__Exercise goal__
Pick out the lines below that include the string "activated".

** Opening Data extracts block **

# organic hydroxy compound transport

Organism: Homo sapiens
Source: Harmonizome dataset GO Biological Process Annotations 2023
Set type: biological process
Association: gene-biological process associations from curated gene annotations
Measurement: association by literature curation

The directed movement of an organic hydroxy compound (organic alcohol) into, out of or within a cell, or between cells, by means of some agent such as a transporter or pore. An organic hydroxy compound is an organic compound having at least one hydroxy group attached to a carbon atom. (Gene Ontology, GO_0015850)

Genes (46):
- ABCB11 (ATP binding cassette subfamily B member 11)
- ABCC11 (ATP binding cassette subfamily C member 11)
- ABCC2 (ATP binding cassette subfamily C member 2)
- ABCC3 (ATP binding cassette subfamily C member 3)
- ABCC4 (ATP binding cassette subfamily C member 4 (PEL blood group))
- ABCD3 (ATP binding cassette subfamily D member 3)
- ABCG5 (ATP binding cassette subfamily G member 5)
- ABCG8 (ATP binding cassette subfamily G member 8)
- AKR1C1 (aldo-keto reductase family 1 member C1)
- AKR1C4 (aldo-keto reductase family 1 member C4)
- ATP8B1 (ATPase phospholipid transporting 8B1)
- CEACAM1 (CEA cell adhesion molecule 1)
- GHRL (ghrelin and obestatin prepropeptide)
- OSBP (oxysterol binding protein)
- POLR2D (RNA polymerase II subunit D)
- RALBP1 (ralA binding protein 1)
- SLC10A1 (solute carrier family 10 member 1)
- SLC10A2 (solute carrier family 10 member 2)
- SLC10A3 (solute carrier family 10 member 3)
- SLC10A4 (solute carrier family 10 member 4)
- SLC10A5 (solute carrier family 10 member 5)
- SLC10A6 (solute carrier family 10 member 6)
- SLC16A1 (solute carrier family 16 member 1)
- SLC16A8 (solute carrier family 16 member 8)
- SLC22A1 (solute carrier family 22 member 1)
- SLC22A2 (solute carrier family 22 member 2)
- SLC22A3 (solute carrier family 22 member 3)
- SLC27A5 (solute carrier family 27 member 5)
- SLC29A3 (solute carrier family 29 member 3)
- SLC29A4 (solute carrier family 29 member 4)
- SLC2A13 (solute carrier family 2 member 13)
- SLC44A1 (solute carrier family 44 member 1)
- SLC44A2 (solute carrier family 44 member 2 (CTL2 blood group))
- SLC51A (solute carrier family 51 member A)
- SLC51B (SLC51 subunit beta)
- SLC5A1 (solute carrier family 5 member 1)
- SLC5A11 (solute carrier family 5 member 11)
- SLC5A3 (solute carrier family 5 member 3)
- SLC5A8 (solute carrier family 5 member 8)
- SLCO1A2 (solute carrier organic anion transporter family member 1A2)
- SLCO1B1 (solute carrier organic anion transporter family member 1B1)
- SLCO1B3 (solute carrier organic anion transporter family member 1B3)
- SLCO1C1 (solute carrier organic anion transporter family member 1C1)
- SLCO2B1 (solute carrier organic anion transporter family member 2B1)
- STRA6 (signaling receptor and transporter of retinol STRA6)
- VAPA (VAMP associated protein A)

Link: http://amigo.geneontology.org/amigo/term/GO_0015850
StemCell_Medjkane04_51genes
Homo sapiens, GeneSigDB

Table 2. Classification of genes up-regulated by HA-INI1. List of genes up-regulated during time course induction of hSNF5/INI1. a Cluster to which the gene belongs. b GenBank accession number. c Fold changes of gene expression level across the time course.

Tissue: Stem Cell
Study organism: Human
Platform: affy_U133A
Source paper: PMID 15150092, Table21

Genes (49):
- FZD7 (frizzled class receptor 7)
- COL5A2 (collagen type V alpha 2 chain)
- ACTR2 (actin related protein 2)
- COL14A1 (collagen type XIV alpha 1 chain)
- RAB5C (RAB5C, member RAS oncogene family)
- TCF21 (transcription factor 21)
- COL1A1 (collagen type I alpha 1 chain)
- F11R (F11 receptor)
- JUP (junction plakoglobin)
- PELI1 (pellino E3 ubiquitin protein ligase 1)
- FAS (Fas cell surface death receptor)
- PLXNB2 (plexin B2)
- IL15RA (interleukin 15 receptor subunit alpha)
- WASF3 (WASP family member 3)
- RAB14 (RAB14, member RAS oncogene family)
- PTN (pleiotrophin)
- RAB36 (RAB36, member RAS oncogene family)
- SPARC (secreted protein acidic and cysteine rich)
- POSTN (periostin)
- PLCL1 (phospholipase C like 1 (inactive))
- CTTN (cortactin)
- ERBB2 (erb-b2 receptor tyrosine kinase 2)
- RAB3B (RAB3B, member RAS oncogene family)
- FASTK (Fas activated serine/threonine kinase)
- DACH1 (dachshund family transcription factor 1)
- RND3 (Rho family GTPase 3)
- CXCR4 (C-X-C motif chemokine receptor 4)
- SGCE (sarcoglycan epsilon)
- PRKAB2 (protein kinase AMP-activated non-catalytic subunit beta 2)
- NKX3-2 (NK3 homeobox 2)
- SMAD5 (SMAD family member 5)
- TMOD1 (tropomodulin 1)
- HEY1 (hes related family bHLH transcription factor with YRPW motif 1)
- RAB5B (RAB5B, member RAS oncogene family)
- IFNAR2 (interferon alpha and beta receptor subunit 2)
- ADD3 (adducin 3)
- IGF2R (insulin like growth factor 2 receptor)
- WASL (WASP like actin nucleation promoting factor)
- MMP1 (matrix metallopeptidase 1)
- ARHGAP4 (Rho GTPase activating protein 4)
- HOXC8 (homeobox C8)
- AMPH (amphiphysin)
- BICD1 (BICD cargo adaptor 1)
- IFI16 (interferon gamma inducible protein 16)
- DOCK4 (dedicator of cytokinesis 4)
- HBEGF (heparin binding EGF like growth factor)
- MYOM1 (myomesin 1)
- NEO1 (neogenin 1)
- GJA1 (gap junction protein alpha 1)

** Closing Data extracts block **

__Output of the exercise__
- FASTK (Fas activated serine/threonine kinase)
- PRKAB2 (protein kinase AMP-activated non-catalytic subunit beta 2)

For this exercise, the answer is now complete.